The advanced notice of proposed rulemaking signals DOI’s interest in developing faster and more cost-effective methods to quantify natural resource damage claims.
On January 18, 2023, the US Department of the Interior (DOI) Office of Restoration and Damage Assessment issued an Advance Notice of Proposed Rulemaking (the Notice) requesting feedback on possible amendments to the “simplified” natural resource damage assessment (NRDA) regulations for discharges of oil or hazardous substances (known as “Type A” NRDA regulations). DOI proposes to “modernize the Type A process and develop a more flexible and enduring rule” by, among other things, broadening the universe of natural resource damage (NRD) claims that may be subject to Type A procedures. DOI has requested public comments on possible revisions to the Type A NRDA regulations by March 20, 2023.
Current Type A Rule
The Type A NRDA regulations currently only apply if the alleged NRD is either a “coastal and marine environment” or a “Great Lakes environment.” In addition, the calculated NRD must fall below $100,000 and be allegedly attributable to a single release or incident. If the NRD does not meet these conditions, natural resource trustees may use the “Type B” regulatory procedures, which assess and quantify NRD at complex sites.

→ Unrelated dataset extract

Source: Rummagene, which extracts columns of genes from supplementary tables. Genes are given as human symbols even where the study used another organism, and not in the table's order.

Genes (1082): TMEM256, EIF3G, EYS, ATP5MC1, SNX29, UQCRQ, OCIAD1, RNF5, CNBP, GUCA1C, COX8A, EMC4, FUNDC2, PKM, VBP1, SLC25A4, TXNDC12, ABHD14A, AP1S2, PSMD12, PET100, LAMTOR4, EEF1G, SPTSSA, FMC1, EMC7, RPL8, EIF2S2, UQCC2, SUMO2, NXNL1, MT2A, GRPEL1, HNRNPA1, PSMB6, KLF6, GPX1, BEX3, TOMM20, SET, NME2, PSMA5, SNX3, DYNLT1, HPRT1, TMEM59, LAPTM4B, NARS1, RABAC1, NEGR1, COPE, SPCS1, HIGD2A, ARL6IP5, LSM12, BTG1, RPA3, MAP7, FNTA, PEBP1, NRG1, ATP5IF1, MRPL36, M6PR, COX11, MRPL40, COX6B1, NEDD4L, TPT1, COX7B, CABP4, NEDD8, COPZ1, FBXL17, PFN1, MRPL4, NOP53, TRAM1, TBCB, TXNDC15, BAD, NAA38, H2AC25, MARCKS, BAZ2B, MRPS7, PSMA4, SERBP1, TRAPPC1, BOD1, ZNF787, PHB1, TCEAL8, LGALSL, ZCCHC17, RPSA, RTRAF, PTMA, ROMO1, ILF2, TSPAN3, ENO2, MED19, PCNA, NDUFB9, RPS7, PRDX2, ZSWIM7, FH, ATXN7L3B, NME1, IMP3, LRRC24, GJD2, PSMB5, MRPS18B, PIN1, CADM2, ZBED11, TERF2IP, GABARAPL2, DDX39B, KDELR1, PFN2, RPS12, SERPINF1, SCAND1, MRFAP1, KHDRBS1, THRB, MYDGF, ELOC, C18orf32, ATP5F1B, TTR, SSNA1, CHCHD2, ITM2C, NDUFB7, SMYD3, DUT, CHCHD5, GPX4, SDHD, NRCAM, MLF2, TMEM230, RNF7, TMEM108, ATRAID, ATP6V0C, EBPL, PPP1CB, UBE2M, AURKAIP1, METTL9, RHO, SPAG7, PSMD4, ZNF428, ANAPC16, CCT2, JPT1, TMEM14B, ERG28, EXOC4, BORCS7, ARPC1A, BUD23, COMT, PEX39, PDZD2, SNRPB, GPHN, MORN2, ASAH1, BNIP3, AP2M1, KCNB2, DMAC1, MPPED2, RPL7A, YBX3, COX5A, RPL37A, UBE2L3, HTRA1, GRB10, PRXL2A, MT-ND5, EEF1E1, ADK, RPS3, PCNP, TRAPPC5, COX4I1, ACTR6, CFL1, SDHC, CREG1, PHPT1, SAP18, UNC119, SARS1, KRT10, TOMM6, RPS13, RPL27A, NAPA, RHOA, SNF8, EIF3E, SAT2, ZFAND3, PEA15, ANK3, ARL6IP1, POLR2G, ANKRD37, NDUFS8, CDC34, JTB, H1-10, SIK3, ATP5PO, AP2S1, TEX264, ISCA2, ROGDI, ITM2B, FKBP8, CUTC, JUNB, ATP5F1D, PPIB, VPS28, EIF3F, TCEAL4, DST, SSR3, MYL6, COX6C, EIF4E, CSNK2B, COL4A3, LDHA, KRTCAP2, CCT3, PCBP2, ESRRG, RPL15, CNIH4, NRL, GADD45GIP1, ANAPC11, PRMT1, ANAPC15, TMEM50A, TALDO1, RPL12, MT-CYB, GNGT2, UQCRB, HIKESHI, RIDA, UBE2N, ERH, RAN, ANP32A, COX7A2L, RPS14, RSL24D1, MAP2K2, CYCS, RPS19, ALDOC, NOL7, GABARAP, MRPS22, FAM89A, PDE6G, COXFA4, FRYL, HAT1, ATP6V0E2, MRPS21, ATP5MJ, CDC42, NDUFA2, RWDD1, MT-ND4, NDUFV2, RNF150, PCBP1, GNB1, UQCRC1, PSMD8, OSGEP, IGSF11, PSENEN, CAMLG, MRPS23, MTHFD1L, PNRC1, NDUFB8, CALM1, ATP6V0B, MDH2, HSD17B12, H4C3, PGAM1, KIF1B, RPL5, IFI27L1, RPL13, PTGES3, MACF1, PRDX5, HINT2, PTGES2, DHRS7, H3-3B, FSD1L, FDPS, EIF3I, ITPR2, CYC1, SMIM30, SNAP91, RAB3A, UBB, CCNI, APEX1, LAMTOR2, RPS5, TMCO1, SMS, TUBA1B, H3-3A, NR2F6, ATP5MF, PARD3, EIF3K, UFC1, ATXN1, TCEAL3, PPIA, RPS28, COPS8, RPS9, TUBB4B, GSTO1, ACTG1, MRPL34, PUF60, CWC15, RPL28, MRPS34, SUMO1, RAD23A, GCSH, PRELID2, TAF7, UQCR11, CDH2, RPN2, YWHAE, SDHAF3, POLR1D, ATP5MG, TUSC2, MEIS1, ANO2, NUDCD2, DSTN, PDC, SELENOW, LSM4, LAMTOR1, EPB41L3, RBM4, EEF1B2, RPS29, SOD1, DCTN3, ENO1, MT1X, SELENOK, TMA7, ANTKMT, NACA, FAU, RPL34, DDOST, TUBA4A, ISCU, SMIM7, HSF1, ECHS1, NBEA, SEC22B, SF3B5, PPA1, RAX2, SNCB, DYNLL1, BLOC1S1, MGST3, ARLN, ARR3, SCP2, ATP1B2, NDUFA8, NDUFS1, EIF1, CHLSN, GLRX5, PDCD5, IFI27L2, AFF1, RBX1, STOML2, GTF3C6, ATP6V1F, RBM3, EIF3M, RANBP1, DPCD, STMN1, MRPS16, RPL35A, HAX1, TOMM7, CCT7, RPS6, SNRPC, HCN1, MRPL51, DDAH2, CKMT1B, TRMT112, MIF, FAIM, EEF1A1, CCT4, WWC1, GET1, ARF1, RPL11, RBM8A, TUBA1A, COX7C, LIN7B, GRAMD1B, NUCKS1, CIB1, RPL23A, HDDC2, AK1, SNRPD2, RPS8, RPL7, NDUFB6, MRPL27, GNGT1, MACROD2, PRKRA, PDHB, SNRPA1, DNAJC8, TMED4, EDF1, AGTPBP1, ADGRV1, STRAP, ATP5MK, DPY30, ATP6V0D1, PHB2, ARL5A, OSBPL1A, TSEN34, TSR2, SEC61G, COX5B, COMMD6, DHPS, PKIB, TPMT, SLC24A2, NCBP2AS2, MICOS13, NUDT16L1, CHCHD10, LDLRAD4, HNRNPK, RPL10A, CHMP2A, CALM3, POLE4, LAMTOR5, THYN1, MYL12A, RPL41, NDUFA6, ASB8, RPS15, H2AJ, MT-CO1, NDUFA13, LRBA, DLG2, CBX3, MRPL13, VDAC1, MOCS2, PIGP, WBP2, ARL1, ISCA1, ETFRF1, RPL4, STUB1, SMARCB1, DDIT3, XTBD1, ERP29, MYL4, CD63, RERE, TBCC, MTLN, NDUFAB1, UBA52, ARPC3, ATP5MC3, RTN4, BTF3L4, GET3, PBX3, HNRNPA0, IFT22, TPI1, RPS20, PPFIA2, RPS21, RPL9, MXRA7, WDR54, PFDN5, AIPL1, EXOSC6, FOS, CACNB2, RPS15A, FAM120AOS, CACNA2D1, GABARAPL1, UBXN1, COX17, TRIR, MRPL15, MRPL28, SLC25A11, BCAP31, PEX5L, RTCB, TOMM22, TMBIM6, HNRNPH2, EIF4A2, APOO, ACBD5, LSM7, DRAP1, NDUFS2, OPN1MW, FIBP, GLO1, RPL6, CAMK2D, TMEM70, NT5C3B, ATP5PD, RPL3, LSM8, RBIS, SSB, ANAPC13, DEPP1, PSMB3, RPL37, METTL5, CCSER1, RPLP1, PARK7, TMEM160, PCBD1, ECI1, PSMA7, OSBP2, BTF3, PPCS, PINK1, PDE6H, HLA-C, YIF1A, CIRBP, CALR, ARL2, NDUFB5, MRPL57, PAM16, TIMMDC1, COX14, GUCA1B, TSG101, CEP15, GTF2A2, NCOR2, PSMA6, C12orf57, POMP, SLC25A3, DCTN2, DYNLT2B, HEBP2, RPL38, MAML2, COX6A1, LEPROTL1, TM2D1, ATP5PB, JKAMP, PLEKHB1, PTMS, YIPF3, DDRGK1, PRR16, PCDH15, RDH12, HSBP1L1, SCG3, SF3B6, ATP5F1E, MRPL54, RPS25, CA2, AGPAT3, NDUFB10, RNF181, MZT2B, SEZ6L2, NDUFA7, IER3IP1, THOC7, EIF1B, LHFPL3, ARL3, SRRM4, MICOS10, RORA, RPS10, TRAPPC4, SEC61B, MRPL22, RPL10, P4HTM, DBP, SLC25A5, UQCRFS1, RACK1, SNRPN, MT-CO2, NDUFA11, RASGRF2, RPS16, ATP5F1A, DHRS11, EEF2, FMN1, POLR2C, CHCHD1, RAB5IF, NDUFS5, NRG3, POLR2I, DNAJA2, HNRNPF, PSMD9, C1QBP, TMEM14C, UQCRH, MAP1LC3A, SNRPE, MOB4, JUN, CUTA, SIVA1, SELENOS, RPS4X, COPS9, NSMCE3, B3GAT3, ARL15, FAM229B, MAP4K3, OLFM1, PHF5A, MSRB2, SGIP1, PSMC2, UBC, RPS17, RPS19BP1, RPL23, GNB3, PNKD, H1-2, PPP4R4, U2AF1, DTNBP1, LSM3, CLTA, NDUFS7, GNAT1, NDUFC1, PPP4C, FIS1, ARL6IP4, VDAC2, TIAM2, NDUFB2, B4GAT1, CADPS, NDUFB1, CIAO2B, EIF5A, COX7A2, SNRPF, GAMT, BRI3, PDE1C, RPS24, USH2A, MTIF3, UQCC3, SEC11C, OCIAD2, DLD, ATP5PF, CSTB, NDUFAF3, DUSP1, ITGAE, COA5, IQGAP2, NTM, RPL22, RPAIN, VDAC3, HIGD1A, TTC32, LTAP1, TUFM, PHYH, NDN, CUEDC2, CFAP298, RPL29, SSR4, BSCL2, SELENOT, PGK1, CDC26, PSMA3, PAIP2, VTN, DPM3, PHAX, EAPP, NDUFA5, SRP9, EGFLAM, SMDT1, SCAPER, ERLEC1, BEX4, PROM1, PRCD, MAML3, RCVRN, NDUFA1, ETFB, NDUFB4, CXXC5, RASAL2, PSMB1, NDUFB3, TSPYL1, ISOC1, HINT1, SERF2, ATP6AP2, DAD1, SWI5, GHITM, XRCC6, RPL32, MDH1, VEGFB, SRA1, MPC1, PIGH, UQCR10, PDHA1, RPL14, LSM5, FAM135B, SS18L2, PCM1, MBD5, PPID, COMMD8, RHOBTB1, PSMA1, PGRMC1, ATP6AP1, TAF9, NEUROD1, GON7, YBX1, RPS26, LARP7, YWHAB, ESD, RPL18A, MRPL55, ANKRD17, CDKN2D, DCTN6, EID1, RPL36AL, MTCH1, CLTB, ATP6V1E1, CPLX4, RPS3A, FKBP3, BANF1, XYLT1, BUD31, SAG, RPL39, NDUFS6, GAPDH, LMAN2, LYSET, RPL19, NAA20, RPL13A, TXN2, C15orf61, OAZ2, CAMK1D, GTF2B, TMEM107, PSMA2, RPL17, LSM1, ATP5MC2, PKIG, GPN3, TMEM126B, AASDHPPT, RPLP0, CHURC1, GTF2H5, EMC6, RTF2, ACP1, SFMBT2, SEPHS2, UBE2S, MRPL20, ANK2, MAGOH, TMEM258, AIMP1, TAF12, SNRPD1, PTPMT1, USP34, HACD3, RER1, SNRPD3, BACH2, CPE, PSMC5, OST4, FRY, MYL12B, COPS6, SNRPG, MRPS18C, MT-ND3, VMA21, MRPL18, CC2D2A, RPGRIP1, PRPSAP2, OSTC, RNF187, NDUFS3, ELOB, SARAF, MRPS24, UBL5, MARCHF1, FHOD3, DDT, RPL26, MED8, PPP1CA, LARGE1, KCNV2, RPL30, SPCS2, TMEM9B, REX1BD, MRPL33, ZNF385B, R3HCC1, PTGR1, SRP14, RPL27, SLC4A7, CDKN1B, MYO3B, POLR2K, ARF5, IK, SLC25A6, JUND, DEFB119, TSTD1, COA3, ACTB, RPS27A, SIX6, MRPS33, NDUFC2, STMP1, RPS18, SUB1, MRPL21, MRPL43, LRFN2, MDP1, RNASEK, DRD4, RPL35, ROM1, TMEM9, RAPGEF4, CCDC85B, CCT5, DCAF1, MT-ATP6, RPS2, PSMD7, TIMM8B, SSU72, PPM1E, BBLN, TMEM14A, PSMD6, BRK1, RPS23, HSBP1, VAMP2, WDR83OS, BLOC1S2, OAZ1, BAG1, SNU13, TMEM208, ENY2, RTBDN, PSMB2, PFDN2, MAGEF1, ASIC2, RPS11, PRDX1, LDHB, CD59, SKP1, PDLIM1, LNP1, PPDPF, ADIPOR1, COPRS, CISD1, COBLL1, ALKBH7, ATPAF1, BNIP3L, RPL21, HMGN2, MT-ND4L, CKB, CALM2, COPS4, FRMD4B, H2AZ1, ACYP1, SELENOF, HAGH, FTH1, PRDX3, SAR1B, SYF2, PPP1R7, RDH8, AGAP1, AGBL4, PRDX6, SBDS, MRPL41, NGRN, SNW1, GUK1, RPL24, PLEKHA7, ARL4D, CHMP5, TIMM17A, NDUFB11, ATP5F1C, SUMO3, TMBIM4, PRELID1, YPEL3, RPL18, MPLKIP, EIF2S3, TXNL4A, POLR2L, NSFL1C, FAM177A1, TMED2, EIF4A1, GUCA1A, MPC2, UROS, DNAJC19, PCSK1N, NHP2, ATP6V1G1, EIF4A3, COX16, MAGI2, PSMC4, TMEM219, GSTP1, SMIM26, MSI2, C1orf122, RIMS2, GALNT13, ZCRB1, UNC50, MED4, TXN, MRPL14, RPL36, STX12, MAP1LC3B, MOAP1, SPAG16, NPM1
Column: 40246_2025_796_MOESM10_ESM.xlsx-DM-gene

As DOI acknowledges in the Notice, the Type A NRDA regulations have “rarely been utilized” because of the narrow circumstances in which they apply. Therefore, DOI has deemed the current Type A NRDA procedures “inefficient and inflexible” and “not currently useful as a means to resolve [NRD] claims and promote natural resource restoration.”
Proposed Revisions to Type A Rule
DOI intends to reformulate the Type A regulations as “a procedural structure for negotiated settlements.” It proposes to do so by codifying the use of and broadening the applicability of methodologies which have evolved since the Type A regulations took effect. DOI aims to “reduce transaction costs and expedite restoration in a broader range of less complex and contentious cases.” DOI has therefore requested comments and feedback from the public on the following issues and potential changes:
- New Assessment Methodologies: DOI would expand the Type A regulations’ scope by replacing the current two NRD quantification formulas with “widely used and accepted” assessment methods, such as habitat equivalency analysis (HEA) and resource equivalency analysis (REA). DOI considers these quantification methodologies “adaptable and functional enough to support negotiated resolution of a wide range” of NRD claims. DOI seeks feedback on which quantification methodologies it should add to the Type A NRDA regulations.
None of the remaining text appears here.